In recent weeks I've heard a few assertions that non-premillennialists reject a literal hermeneutic. Here's just one example from a well-known pastor:
Amil has to discount the literal hermeneutical approach to the entire definition of the [Kingdom of God] in the major and minor prophets.
B.B. Warfield, in
The Westminster Assembly and Its Work, expounded and defended the biblical basis for the Westminster Confession of Faith (1646). But he also attempted to demonstrate how the Confession merely summarized the theology of the Continental Reformers. Though, as a Baptist, I don't agree with every point of the Confession or Warfield's defense, a paragraph from his discussion of Chapter 1, "Of the Holy Scripture" caught my eye.
In this chapter, Warfield quotes extensively and in broad affirmation of Heinrich Heppe's summary of the theology of the Continental Reformers,
Dogmatics of the Evangelical Reformed Church (1861). Heppe argues (see the long quote below) that the literal meaning of Scripture is
the one meaning the author intended.
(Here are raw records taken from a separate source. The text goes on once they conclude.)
- 3 NADPH + NO2 => 3 NADP + NH3 in the cytoplasm. NiRy_n, no gene assigned.
- HNO3 + NADH => NAD + NO2 in the unknownCompartment2. NARc_n, no gene assigned.
- 3 NADH + NO2 => 3 NAD + NH3 in the cytoplasm. NiR_n, no gene assigned.
- 1_3BPGA + NADPH => G3P + NADP + Pi in the cytoplasm. GAPDHy_n, no gene assigned.
- 1_3BPGA + NADH <=> G3P + NAD + Pi in the cytoplasm. GAPDH_n, no gene assigned.
- G3P + S7P => R5P + Xu5P in the cytoplasm. TKT_n, no gene assigned.
- ATP + R5P <=> ADP + RBP in the cytoplasm. CR2_n, no gene assigned.
- R5P + Xu5P <=> G3P + S7P in the nucleus. TKTc_n, no gene assigned.
- G3P + S7P <=> E4P + F6P in the nucleus. TALAc_n, no gene assigned.
- E4P + Xu5P => F6P + G3P in the nucleus. TKT2c_n, no gene assigned.
- F6P <=> G6P in the nucleus. PGIc_n, no gene assigned.
- G6P + H2O + 2 NADP => CO2 + 2 NADPH + Ru5P in the nucleus. OPPPc_n, no gene assigned.
- R5P <=> Ru5P in the nucleus. RPIc_n, no gene assigned.
- G6P <=> G1P in the nucleus. CP4_night, no gene assigned.
- G1P + UMP <=> H2O + UDP_glucose in the nucleus. CP3_night, no gene assigned.
- UDP_glucose + fructose <=> UDP + sucrose in the nucleus. CP2_night, no gene assigned.
- sucrose => sucrose_exp in the nucleus. Suc_DayPhloem_Exp_night, no gene assigned.
- 0.037 fructose + 0.032 glucose + 0.0487 sucrose => sugars in the nucleus. CP6_night, no gene assigned.
- 0.01678 Brassicasterol + 0.3518 Prot + 0.3089 fibers + 0.2756 sugars + 0.0469 triglycerids => Biomass in the nucleus. Biomass_night, no gene assigned.
- 0.167 ATP + 0.167 G6P => 0.167 ADP + 0.167 PPi + fibers in the nucleus. CP7_night, no gene assigned.
- ATP + F6P => ADP + FBP in the nucleus. PFKc1_n, no gene assigned.
- DHAP + G3P <=> FBP in the nucleus. FBAc_n, no gene assigned.
- G3P <=> DHAP in the nucleus. TPIc_n, no gene assigned.
- DHAP + E4P <=> SBP in the nucleus. Aldolasec_n, no gene assigned.
- H2O + SBP => Phosphate + S7P in the nucleus. PFKc_n, no gene assigned.
- DHAP + NADH => Glycerol3P + NAD in the nucleus. GPDHc_n, no gene assigned.
- ADP + Glycerol3P <=> ATP + Glycerol in the nucleus. Glycerokinase_n, no gene assigned.
- 0.167 Glycerol + 0.39 PolyunsaturatedFats + 0.0895 Saturated_Fats + 0.0226 Unsaturated_Fats => 0.5013 H2O + triglycerids in the nucleus. Lipids_night, no gene assigned.
- DHAP + NADPH => Glycerol3P + NADP in the nucleus. GPDHyc_n, no gene assigned.
- 1_3BPGA + NADH <=> G3P + NAD + Phosphate in the nucleus. GAPDc_n, no gene assigned.
- G3P + NADP => 3PGA + NADPH in the nucleus. NonP-GAPDHyc_n, no gene assigned.
- 3PGA + ATP <=> 1_3BPGA + ADP in the nucleus. PGK1_n, no gene assigned.
- 3PGA <=> 2PGA in the nucleus. PGMc_n, no gene assigned.
- 2PGA <=> H2O + PEP in the nucleus. ENOc_n, no gene assigned.
- ADP + PEP => ATP + Pyruvate in the nucleus. PYKc_n, no gene assigned.
- CO2 + H2O + PEP => Oxaloacetate + Phosphate in the nucleus. PEPCx_n, no gene assigned.
- Malate + NAD <=> NADH + Oxaloacetate in the nucleus. MDHc_n, no gene assigned.
- Glutamate + Oxaloacetate <=> Aspartate + Oxoglutarate in the nucleus. GOT_n, no gene assigned.
- Aspartate => Aspartate_exp in the nucleus. Asp_DayPhloemExp_night, no gene assigned.
- Aspartate + NH3 <=> Asparagine + H2O in the nucleus. AsnA_n, no gene assigned.
- Asparagine => Asparagine_exp in the nucleus. Asn_DayPhloeamExp_night, no gene assigned.
- 0.0126 Alanine + 0.00802 Arginine + 0.00734 Asparagine + 0.0214 Aspartate + 0.0014 Cystine + 0.0251 Glutamate + 0.0259 Glutamine + 0.0157 Glycine + 0.00287 Histidine + 0.0128 Isoleucine + 0.0119 Leucine + 0.0114 Lysine + 0.0026 Methionine + 0.00618 Phenylalanine + 0.00826 Proline + 0.00744 Serine + 0.00989 Threonine + 0.00102 Tryptophan + 0.00324 Tyrosine + 0.0119 Valine => H2O + Prot in the nucleus. Prot_Total_night, no gene assigned.
- Isocitrate + NADP <=> CO2 + NADPH + Oxoglutarate in the nucleus. ICDHc_n, no gene assigned.
- 3PGA + Alanine + H2O + NAD => NADH + Phosphate + Pyruvate + Serine in the nucleus. Ser_bio_cyt_night, no gene assigned.
- Serine => Serine_exp in the nucleus. Ser_DayPhloemExp_night, no gene assigned.
- CH2THF + Glycine <=> Serine + THF in the nucleus. SHMT_cyt_night, no gene assigned.
- AcetylCoA + Serine => CoenzymeA + OAS in the nucleus. serate_cyt_night, no gene assigned.
- ATP + Citrate + CoenzymeA => ADP + AcetylCoA + Oxaloacetate + Phosphate in the nucleus. CLc_n, no gene assigned.
- ATP + AcetylCoA + CO2 => ADP + MalonylCoA + Phosphate in the nucleus. AcetylCoACarboxylase_n, no gene assigned.
- AcetylCoA + 7 MalonylCoA + 14 NADPH => 7 CO2 + 8 CoenzymeA + 6 H2O + 14 NADP + Palmitate in the nucleus. PalmitateBiosynth_n, no gene assigned.
- NADP + Palmitate => NADPH + Palmitoleate in the nucleus. SCD1_n, no gene assigned.
- 0.0385 Oleate + 0.0192 Palmitoleate => 0.0192 H2O + Unsaturated_Fats in the nucleus. UnsaturatedFatsBiosynth_n, no gene assigned.
- MalonylCoA + 2 NADPH + Palmitate => CO2 + CoenzymeA + H2O + 2 NADP + Stearate in the nucleus. Elongase_n, no gene assigned.
- NADP + Stearate => NADPH + Oleate in the nucleus. StearoylCoadesaturase_n, no gene assigned.
- NADP + Oleate => Linoleate + NADPH in the nucleus. FAD2_n, no gene assigned.
- Linoleate + NADP => NADPH + g_Linolenate in the nucleus. FAD3_n, no gene assigned.
- 0.0138 Linoleate + 0.0416 g_Linolenate => 0.0138 H2O + PolyunsaturatedFats in the nucleus. PoliunsaturatedFatsBiosynth_n, no gene assigned.
- 0.0143 Palmitate + 0.0428 Stearate => 0.0143 H2O + Saturated_Fats in the nucleus. SaturatedFatsBiosynth_n, no gene assigned.
- H2S + OAS => Acetate + Cysteine in the nucleus. OASTL_cyt_night, no gene assigned.
- 10_FormylTHF + ADP + Phosphate <=> ATP + Formate + THF in the nucleus. FTL_n, no gene assigned.
- 0.6429 G3P + 0.4643 NAD + 0.357 O2 + 0.0357 S_Ade_Methionine => Brassicasterol + 0.9643 CO2 + 0.0357 H2O + 0.4643 NADH + 0.6429 Phosphate + 0.0357 S_Ad_Homocysteine in the nucleus. Brassicasterol_Biosynth_n, no gene assigned.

Though the author may or may not employ figurative language, the literal meaning is how the author intended that language (whether figurative or normal/non-figurative) to be understood.
In other words,
both Premillennialists and non-Premillennialists* may employ a literal hermeneutic. (Individuals in either group may or may not, or at least not consistently.) Though they disagree on the interpretation of numerous texts, their disagreement is not over whether the normal ("literal") sense ought to be our default position. Rather, the disagreement is over certain texts—whether they were
intended by the author/Author to be interpreted normally or figuratively.
And that's where the debate ought to take place. Premillennialists
ought to argue with non-Premillennialists on how prophetic texts should be interpreted. Premillennialists
ought to make the point that when we can point to biblical prophecies that we
know have been fulfilled, they've been fulfilled in a "literal"/normal sense. But once and for all we ought to
stop suggesting that non-Premillennialists reject a literal hermeneutic. By the standards of Premillennialists,
Premillennialists often reject a literal hermeneutic too. By the definition Warfield advances via Heppe, both groups can be literalists. We can and should wrestle exegetically over the debated texts, but we need to avoid the strawmen and the canards.
Here's that long passage in which Warfield quotes Heppe:
The true sense of Scripture, which interpretation has established, can always be only single, and, in general, only the real, literal sense, the sensus literalis, which is either sensus literalis simplex or sensus literalis compositus. The former is to be firmly held as a rule; the latter, on the other hand, is to be recognized wherever Scripture presents anything typically; and only when the sensus literalis would contradict the articuli fidei or the praeceptis caritatis, where therefore Scripture itself demands another interpretation of its words, is the figurative meaning of them, the sensus figuratus, to be sought. Besides this, the allegorical interpretation has its right in the application of the language of Scripture to the manifold relations of life in the accommod. ad usum. (p. 168)
*Warfield was a Postmillennialist, a position now largely out of favor that was different in its interpretations from Amillennialism, but possessing some of the same tendencies to differ with the Premillennial "literal" interpretations.